Parents' Corner

October 2006

 

Robin Hurd

Peeking into the Crystal Ball:
Conversations with Adults Who Use AAC

For parents whose children use AAC, getting to talk with an adult who communicates with AAC, like their child does, can be a pivotal moment. One parent recently called it ”a glimpse in a crystal ball to the future and what communication could be.” For most of us, getting to talk with adults who use AAC is a rare moment, to be treasured up with our hopes and dreams for our children. We know that fluent communication is possible when we see adults who have never spoken communicating effectively using AAC. And we want that for our own children. But what is the path from beginning AAC communicator to fluent adult?

While I was at the ISAAC convention, I had a chance to talk with people who use a wide variety of AAC systems from various parts of the world, and I would like to share some of what I heard from them about what we as parents can do to help our children achieve their dream and ours: fluent communication with anyone and everyone they meet.

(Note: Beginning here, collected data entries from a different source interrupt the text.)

A KEGG organism pathway
Organism: Corynebacterium sp. SCR221107 (Prokaryotes > Bacteria > Actinomycetota > Corynebacterium)

## Reaction sequence 1
(1) L-Glutamate => N-Acetyl-L-glutamate. Acetyl-CoA + L-Glutamate <=> CoA + N-Acetyl-L-glutamate (R00259, EC 2.3.1.1). Catalysed by glutamate N-acetyltransferase / amino-acid N-acetyltransferase: argJ (PAB09_06515); N-acetylglutamate synthase: PAB09_11350.
(2) N-Acetyl-L-glutamate => N-Acetyl-L-glutamate 5-phosphate. ATP + N-Acetyl-L-glutamate <=> ADP + N-Acetyl-L-glutamate 5-phosphate (R02649, EC 2.7.2.8). Catalysed by acetylglutamate kinase: argB (PAB09_06520).
(3) N-Acetyl-L-glutamate 5-phosphate => N-Acetyl-L-glutamate 5-semialdehyde. N-Acetyl-L-glutamate 5-semialdehyde + Orthophosphate + NADP+ <=> N-Acetyl-L-glutamate 5-phosphate + NADPH + H+ (R03443, EC 1.2.1.38). Catalysed by N-acetyl-gamma-glutamyl-phosphate reductase: argC (PAB09_06510).
(4) N-Acetyl-L-glutamate 5-semialdehyde => N-Acetylornithine. N-Acetylornithine + 2-Oxoglutarate <=> N-Acetyl-L-glutamate 5-semialdehyde + L-Glutamate (R02283, EC 2.6.1.11). Catalysed by acetylornithine/N-succinyldiaminopimelate aminotransferase: PAB09_06525.
(5) N-Acetylornithine <=> L-Ornithine. N-Acetylornithine + L-Glutamate <=> L-Ornithine + N-Acetyl-L-glutamate (R02282, EC 2.3.1.35). Catalysed by glutamate N-acetyltransferase / amino-acid N-acetyltransferase: argJ.

## Reaction sequence 2
(1) Carbamoyl phosphate + L-Ornithine => L-Citrulline. Carbamoyl phosphate + L-Ornithine <=> Orthophosphate + L-Citrulline (R01398, EC 2.1.3.3). Catalysed by ornithine carbamoyltransferase: argF (PAB09_06530).
(2) L-Citrulline + L-Aspartate => N-(L-Arginino)succinate. ATP + L-Citrulline + L-Aspartate <=> AMP + Diphosphate + N-(L-Arginino)succinate (R01954, EC 6.3.4.5). Catalysed by argininosuccinate synthase: PAB09_06540.
(3) N-(L-Arginino)succinate => L-Arginine + Fumarate. N-(L-Arginino)succinate <=> Fumarate + L-Arginine (R01086, EC 4.3.2.1). Catalysed by argininosuccinate lyase: argH (PAB09_06545).

## Reaction sequence 3
(1) Ammonia => L-Glutamine. ATP + L-Glutamate + Ammonia <=> ADP + Orthophosphate + L-Glutamine (R00253, EC 6.3.1.2). Catalysed by glutamine synthetase: glnA (PAB09_09105), glnA (PAB09_09195).
(2) L-Glutamine => Carbamoyl phosphate. 2 ATP + L-Glutamine + HCO3- + H2O <=> 2 ADP + Orthophosphate + L-Glutamate + Carbamoyl phosphate (R00575, EC 6.3.5.5). Catalysed by carbamoyl-phosphate synthase large subunit: carB (PAB09_07470); carbamoyl-phosphate synthase small subunit: carA (PAB09_07475).
(3) Carbamoyl phosphate => L-Citrulline. Reaction R01398 (argF), as in step 1 of reaction sequence 2.
(4) L-Citrulline => N-(L-Arginino)succinate. Reaction R01954 (PAB09_06540), as in step 2 of reaction sequence 2.
(5) N-(L-Arginino)succinate => L-Arginine. Reaction R01086 (argH), as in step 3 of reaction sequence 2.
(6) L-Arginine => CO2 + Ammonia. Reaction R13308. No gene of this genome is placed on this step.

## Further reactions
  L-Glutamate <=> Ammonia. L-Glutamate + NADP+ + H2O <=> 2-Oxoglutarate + Ammonia + NADPH + H+ (R00248, EC 1.4.1.4). Catalysed by glutamate dehydrogenase (NADP+): gdhA (PAB09_08560).
  L-Glutamine => Ammonia. L-Glutamine + H2O <=> L-Glutamate + Ammonia (R00256, EC 6.3.5.5). Catalysed by carbamoyl-phosphate synthase large subunit: carB; carbamoyl-phosphate synthase small subunit: carA.
  Urea => Ammonia + HCO3-. Urea + 2 H2O <=> HCO3- + 2 Ammonia (R13420, EC 3.5.1.5). Catalysed by urease subunit gamma: PAB09_00945.
  2-Oxoglutarate => L-Glutamate. L-Alanine + 2-Oxoglutarate <=> Pyruvate + L-Glutamate (R00258, EC 2.6.1.2). Catalysed by alanine-synthesizing transaminase: PAB09_11910.

The pathway described above: Arginine biosynthesis - Corynebacterium sp. SCR221107
KEGG pathway cors00220
Class: Metabolism > Amino acid metabolism

## Modules complete in this genome
  Ornithine biosynthesis, glutamate => ornithine (M00028)
  Arginine biosynthesis, ornithine => arginine (M00844)
## Genes
* UQCRFS1 (138996967): ubiquinol-cytochrome c reductase iron-sulfur subunit [K00411; EC 7.1.1.8]
* ALOX5 (139022098): arachidonate 5-lipoxygenase [K00461; EC 1.13.11.34]
* LIPA (139021904): lysosomal acid lipase/cholesteryl ester hydrolase [K01052; EC 3.1.1.13]
* 139018515: uncharacterized protein [K01370; EC 3.4.22.36]
* ARG1 (139012167): arginase [K01476; EC 3.5.3.1]
* ARG2 (139012250): arginase [K01476; EC 3.5.3.1]
* 139001701: antizyme inhibitor 2-like [K01581; EC 4.1.1.17]
* 139003104: antizyme inhibitor 2-like [K01581; EC 4.1.1.17]
* CASP3 (139005903): caspase 3 [K02187; EC 3.4.22.56]
* PANX1 (139017434): pannexin 1 [K03443]
* PROS1 (139003778): protein S [K03908]
* C1QA (139002971): (RefSeq) complement C1q subcomponent subunit A [K03986]
* C1QB (139002974): (RefSeq) complement C1q subcomponent subunit B [K03987]
* C1QC (139002972): (RefSeq) complement C1q subcomponent subunit C [K03988]
* CX3CR1 (138992696): CX3C chemokine receptor 1 [K04192]
* PTGER2 (139013571): prostaglandin E receptor 2 [K04259]
* PTGER4 (139008503): prostaglandin E receptor 4 [K04261]
* P2RY2 (139017320): P2Y purinoceptor 2 [K04269]
* S1PR1 (138995696): sphingosine 1-phosphate receptor 1 [K04288]
* P2RY12 (139003753): P2Y purinoceptor 12 [K04298]
* MAP2K1 (139013923): mitogen-activated protein kinase kinase 1 [K04368; EC 2.7.12.2]
* MAP2K2 (139010841): mitogen-activated protein kinase kinase 2 [K04369; EC 2.7.12.2]
* MAPK1 (138997965): mitogen-activated protein kinase 1/3 [K04371; EC 2.7.11.24]
* MAPK3 (139009286): mitogen-activated protein kinase 1/3 [K04371; EC 2.7.11.24]
* RAC1 (139010182): (RefSeq) ras-related C3 botulinum toxin substrate 1 isoform X1 [K04392]
* CASP7 (139021723): caspase 7 [K04397; EC 3.4.22.60]
* CRK (138994682): C-crk adapter molecule crk [K04438]
* CRKL (138998037): C-crk adapter molecule crk [K04438]
* MAPK11 (139005829): p38 MAP kinase [K04441; EC 2.7.11.24]
* MAPK12 (139007681): p38 MAP kinase [K04441; EC 2.7.11.24]
* MAPK13 (139012572): p38 MAP kinase [K04441; EC 2.7.11.24]
* MAPK14 (139012574): p38 MAP kinase [K04441; EC 2.7.11.24]
* MAPKAPK2 (138995536): mitogen-activated protein kinase-activated protein kinase 2 [K04443; EC 2.7.11.1]
* NFATC1 (139013961): nuclear factor of activated T-cells, cytoplasmic 1 [K04446]
* JAK2 (139021235): Janus kinase 2 [K04447; EC 2.7.10.2]
* DUSP7 (138992517): dual specificity protein phosphatase [K04459; EC 3.1.3.16, 3.1.3.48]
* DUSP4 (139005959): dual specificity protein phosphatase [K04459; EC 3.1.3.16, 3.1.3.48]
* DUSP16 (139007329): dual specificity protein phosphatase [K04459; EC 3.1.3.16, 3.1.3.48]
* DUSP8 (139018535): dual specificity protein phosphatase [K04459; EC 3.1.3.16, 3.1.3.48]
* DUSP2 (139019507): dual specificity protein phosphatase [K04459; EC 3.1.3.16, 3.1.3.48]
* DUSP5 (139021742): dual specificity protein phosphatase [K04459; EC 3.1.3.16, 3.1.3.48]
* PPARD (139012585): peroxisome proliferator-activated receptor delta [K04504]
* CAMK2A (139010323): calcium/calmodulin-dependent protein kinase (CaM kinase) II [K04515; EC 2.7.11.17]
* CAMK2D (139011314): calcium/calmodulin-dependent protein kinase (CaM kinase) II [K04515; EC 2.7.11.17]
* CAMK2B (139016612): calcium/calmodulin-dependent protein kinase (CaM kinase) II [K04515; EC 2.7.11.17]
* CAMK2G (139022031): calcium/calmodulin-dependent protein kinase (CaM kinase) II [K04515; EC 2.7.11.17]
* LRP1 (139006999): (RefSeq) prolow-density lipoprotein receptor-related protein 1 isoform X1 [K04550]
* ADGRB1 (138993294): (RefSeq) adhesion G protein-coupled receptor B1 isoform X1 [K04596]
* SPHK1 (138994870): sphingosine kinase [K04718; EC 2.7.1.91]
* SPHK2 (138999948): sphingosine kinase [K04718; EC 2.7.1.91]
* EPOR (139010959): erythropoietin receptor isoform X1 [K05079]
* AXL (138997411): AXL receptor tyrosine kinase [K05115; EC 2.7.10.1]
* TYRO3 (139016631): TYRO3 protein tyrosine kinase 3 [K05116; EC 2.7.10.1]
* MERTK (139020124): c-mer proto-oncogene tyrosine kinase [K05117; EC 2.7.10.1]
* EPO (139008193): erythropoietin [K05437]
* IL10 (138995573): (RefSeq) interleukin-10 [K05443]
* GAS6 (139006054): growth arrest-specific 6 [K05464]
* CX3CL1 (138996804): C-X3-C motif chemokine 1 [K05508]
* ABCA1 (139020925): ATP-binding cassette, subfamily A (ABC1), member 1 [K05641]
* PTPN6 (139007381): tyrosine-protein phosphatase non-receptor type 6 [K05697; EC 3.1.3.48]
* PTK2 (138993289): focal adhesion kinase 1 [K05725; EC 2.7.10.2]
* BCAR1 (138996775): breast cancer anti-estrogen resistance 1 [K05726]
* ATP2A3 (138994953): P-type Ca2+ transporter type 2A [K05853; EC 7.2.2.10]
* ATP2A2 (138998004): P-type Ca2+ transporter type 2A [K05853; EC 7.2.2.10]
* ATP2A1 (139009262): P-type Ca2+ transporter type 2A [K05853; EC 7.2.2.10]
* CREB1 (139014962): cyclic AMP-responsive element-binding protein 1 [K05870]
* ADAM17 (139019679): disintegrin and metalloproteinase domain-containing protein 17 [K06059; EC 3.4.24.86]
* PLA2G15 (138996747): lysophospholipase III [K06129; EC 3.1.1.5]
* CD36 (139016471): platelet glycoprotein 4 [K06259]
* 139002126: leukocyte surface antigen CD47-like [K06266]
* 139002128: leukocyte surface antigen CD47-like isoform X1 [K06266]
* 139003820: leukocyte surface antigen CD47-like isoform X1 [K06266]
* PECAM1 (138994745): (RefSeq) platelet endothelial cell adhesion molecule isoform X1 [K06471]
* ITGAV (139014844): (RefSeq) integrin alpha-V [K06487]
* ITGB3 (138994073): integrin beta-3 isoform X1 [K06493]
* 139007453: basigin-like [K06535]
* BSG (139010745): (RefSeq) basigin [K06535]
* SIRPA (139013761): (RefSeq) tyrosine-protein phosphatase non-receptor type substrate 1 [K06551]
* 139013763: signal-regulatory protein beta-1-like isoform X1 [K06551]
* 139013764: signal-regulatory protein beta-1-like [K06551]
* 139014504: signal-regulatory protein beta-1-like [K06551]
* ITGB5 (139003922): (RefSeq) integrin beta-5 [K06588]
* ADAM10 (139014926): disintegrin and metalloproteinase domain-containing protein 10 [K06704; EC 3.4.24.81]
* SIGLEC10 (138999603): sialic acid binding Ig-like lectin 10 [K06749]
* ADAM9 (139006010): disintegrin and metalloproteinase domain-containing protein 9 [K06834; EC 3.4.24.-]
* PTPN11 (138997895): tyrosine-protein phosphatase non-receptor type 11 [K07293; EC 3.1.3.48]
* SLC2A1 (139003299): MFS transporter, SP family, solute carrier family 2 (facilitated glucose transporter), member 1 [K07299]
* RAB14 (139020827): (RefSeq) ras-related protein Rab-14 [K07881]
* RAB5A (139022324): (RefSeq) ras-related protein Rab-5A [K07887]
* RAB5B (139007049): (RefSeq) ras-related protein Rab-5B [K07888]
* RAB5C (138995081): (RefSeq) ras-related protein Rab-5C isoform X1 [K07889]
* RAB7A (139014063): (RefSeq) ras-related protein Rab-7a [K07897; EC 3.6.5.2]
* RAB7B (138995383): (RefSeq) ras-related protein Rab-7b [K07898]
* RAB17 (139015137): (RefSeq) ras-related protein Rab-17 [K07909]
* CALR (139011040): calreticulin [K08057]
* SLC16A1 (138996330): MFS transporter, MCT family, solute carrier family 16 (monocarboxylic acid transporters), member 1 [K08179]
* HIF1A (139012643): hypoxia-inducible factor 1 alpha [K08268]
* RXRA (139020639): retinoid X receptor alpha [K08524]
* PPARG (139022444): peroxisome proliferator-activated receptor gamma [K08530]
* NR1H2 (138999713): liver X receptor beta [K08535]
* NR1H3 (139018924): liver X receptor alpha [K08536]
* CPT1A (139017674): carnitine O-palmitoyltransferase 1, liver isoform [K08765; EC 2.3.1.21]
* ARNT (138996245): aryl hydrocarbon receptor nuclear translocator [K09097]
* PBX1 (138996346): pre-B-cell leukemia transcription factor 1 [K09355]
* CEBPB (139013625): CCAAT/enhancer binding protein (C/EBP), beta [K10048]
* CH25H (139021504): cholesterol 25-hydroxylase [K10223; EC 1.14.99.38]
* SIRT1 (139021958): NAD-dependent protein deacetylase sirtuin 1 [K11411; EC 2.3.1.286]
* 138995529: prostaglandin-endoperoxide synthase 2 [K11987; EC 1.14.99.1]
* PTGS2 (138996444): prostaglandin-endoperoxide synthase 2 [K11987; EC 1.14.99.1]
* ELMO1 (139016570): engulfment and cell motility protein 1 [K12366]
* SGK1 (139012185): serum/glucocorticoid-regulated kinase 1 [K13302; EC 2.7.11.1]
* TGFB1 (138997390): (RefSeq) transforming growth factor beta-1 proprotein [K13375]
* DOCK1 (139021657): (RefSeq) LOW QUALITY PROTEIN: dedicator of cytokinesis protein 1 [K13708]
* ATP8A1 (138996271): phospholipid-transporting ATPase [K14802; EC 7.6.2.1]
* ATP8A2 (139006790): phospholipid-transporting ATPase [K14802; EC 7.6.2.1]
* PLA2G6 (139007554): calcium-independent phospholipase A2 [K16343; EC 3.1.1.4]
* THBS1 (139017170): (RefSeq) thrombospondin-1 [K16857]
* MFGE8 (138998257): lactadherin [K17253]
* NFATC2 (139013618): nuclear factor of activated T-cells, cytoplasmic 2 [K17332]
* NFATC3 (138996745): nuclear factor of activated T-cells, cytoplasmic 3 [K17333]
* NFATC4 (139018569): nuclear factor of activated T-cells, cytoplasmic 4 [K17334]
* DNMT3A (139019737): DNA (cytosine-5)-methyltransferase 3 [K17398; EC 2.1.1.37]
* STAB2 (139007462): (RefSeq) stabilin-2 [K19013]
* STAB1 (138992189): (RefSeq) stabilin-1 [K19020]
* ANO5 (139019014): anoctamin-5 [K19480]
* ANO3 (139019008): anoctamin-3 [K19498]
* ANO4 (139007448): anoctamin-4 [K19499]
* ANO6 (139007207): anoctamin-6 [K19500]
* ANO7 (139015615): anoctamin-7 [K19501]
* ANO9 (139017757): anoctamin-9 [K19503]
* CPT1B (139007694): carnitine O-palmitoyltransferase 1, muscle isoform [K19523; EC 2.3.1.21]
* CPT1C (138999772): carnitine O-palmitoyltransferase 1, brain isoform [K19524; EC 2.3.1.21]
* AGER (139012666): receptor for advanced glycosylation end products [K19722]
* TGFBRAP1 (139020147): (RefSeq) transforming growth factor-beta receptor-associated protein 1 [K20177]
* VPS8 (139004035): (RefSeq) vacuolar protein sorting-associated protein 8 homolog isoform X1 [K20178]
* VPS11 (139017581): (RefSeq) vacuolar protein sorting-associated protein 11 homolog [K20179]
* VPS16 (139013749): (RefSeq) vacuolar protein sorting-associated protein 16 homolog isoform X1 [K20180]
* VPS18 (139016786): (RefSeq) vacuolar protein sorting-associated protein 18 homolog [K20181]
* VPS33A (138997618): (RefSeq) vacuolar protein sorting-associated protein 33A [K20182]
* VPS39 (139016500): (RefSeq) vam6\/Vps39-like protein isoform X1 [K20183]
* VPS41 (139016534): (RefSeq) vacuolar protein sorting-associated protein 41 homolog [K20184]
* HAVCR2 (139011601): hepatitis A virus cellular receptor 2 [K20414]
* GULP1 (139014848): (RefSeq) PTB domain-containing engulfment adapter protein 1 isoform X1 [K23285]
* SLC66A1 (139002936): solute carrier family 66 (lysosomal lysine-arginine transporter), member 1 [K23678]
* MEGF10 (139008852): (RefSeq) multiple epidermal growth factor-like domains protein 10 isoform X1 [K24068]
* MEGF11 (139013965): (RefSeq) multiple epidermal growth factor-like domains protein 11 isoform X1 [K24068]
* SCARF1 (138993939): (RefSeq) scavenger receptor class F member 1 isoform X1 [K24318]
* XKR4 (138992892): XK-related protein 4/6/7 [K26811]
* XKR6 (139010702): XK-related protein 4/6/7 [K26811]
* XKR7 (139014528): XK-related protein 4/6/7 [K26811]
* XKR9 (138992995): XK-related protein 9 [K26814]
* ATP11B (139004067): phospholipid-transporting ATPase [K26934; EC 7.6.2.1]
* ATP11A (139006067): phospholipid-transporting ATPase [K26934; EC 7.6.2.1]
* 139002101: cell cycle control protein 50 [K26935]
* CDC50A (139012379): cell cycle control protein 50 [K26935]
* CDC50B (139012657): cell cycle control protein 50 [K26935]
* TIMD4 (139010282): T-cell immunoglobulin and mucin domain-containing protein 4 [K26936]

The first piece of advice I heard from everyone I spoke with was, “Make sure that you encourage your child to use the AAC system to communicate with you. You may understand their signs, gestures and words, but they need the practice using their AAC system at home in order to get good at it.” These adults who use AAC did not see a problem with delaying something until the child uses the AAC system to ask for it, even if we already understand their other methods of communicating. The point of this is to make sure that the children become so accustomed to using their devices to communicate that it becomes automatic. It’s easy for my sons to rely on signs, gestures, or their latest trick: a guessing game using the first pronounceable sound in a word with their family. However, the most effective communication, even with family, is almost always the AAC system. With others, the AAC system is the only effective communication. The more we expect our kids to practice using their AAC system to put together words, the easier it will be to do so.

The second comment I heard almost as often was the importance of allowing our children to be as independent as possible and make as many choices for themselves as they can. People with multiple disabilities can become reliant on their caregivers for everything, and when a care giver is not available, or not attentive to their needs, they may go unmet. Learning as much independence as possible will help our children to able to make sure they get their needs met in any circumstance they face.

In Singapore, where AAC is just beginning to be used, the speech professionals who are working with people who use AAC are concerned with an attitude of passivity among AAC users. These people have been given the technology to allow them to communicate their opinions, but are having trouble forming opinions, even when asked. So many years have been spent being passive within a culture that values passive roles for people with disabilities, that being asked for an opinion feels very strange and awkward. As speech professionals and adults who are new to communicating work through how to develop their own opinions and share them with others in Singapore, it reminds me again of the importance of practicing and providing chances to share opinions for our children. This can be a simple as going through a pile of familiar books and deciding if the child likes or doesn’t like them. The books can either be tagged with a sticker or given a special bookmark to sort them into groups. The un-liked books given to charity, or simply put away and a favorite story chosen to read. We can ask opinions about many things: books, music, cars, teachers, what color to paint the bedroom…. We also help our children form opinions when we model for them. “I really like that red and white car. It makes me smile when I see it!” Or, “My favorite dessert is apple pie. What is your favorite dessert?” The important thing is that we do this enough that our children understand how to form their own opinion and how to tell others about it.

As I “peek into the crystal ball” and visit with adults who use AAC, I am always rejuvenated by the future and what it holds for all of our children who use AAC. These adults have become fluent communicators—often despite not having the early exposure to AAC and the support our children have. Their advice is priceless to those of us who are guiding our children down the same path.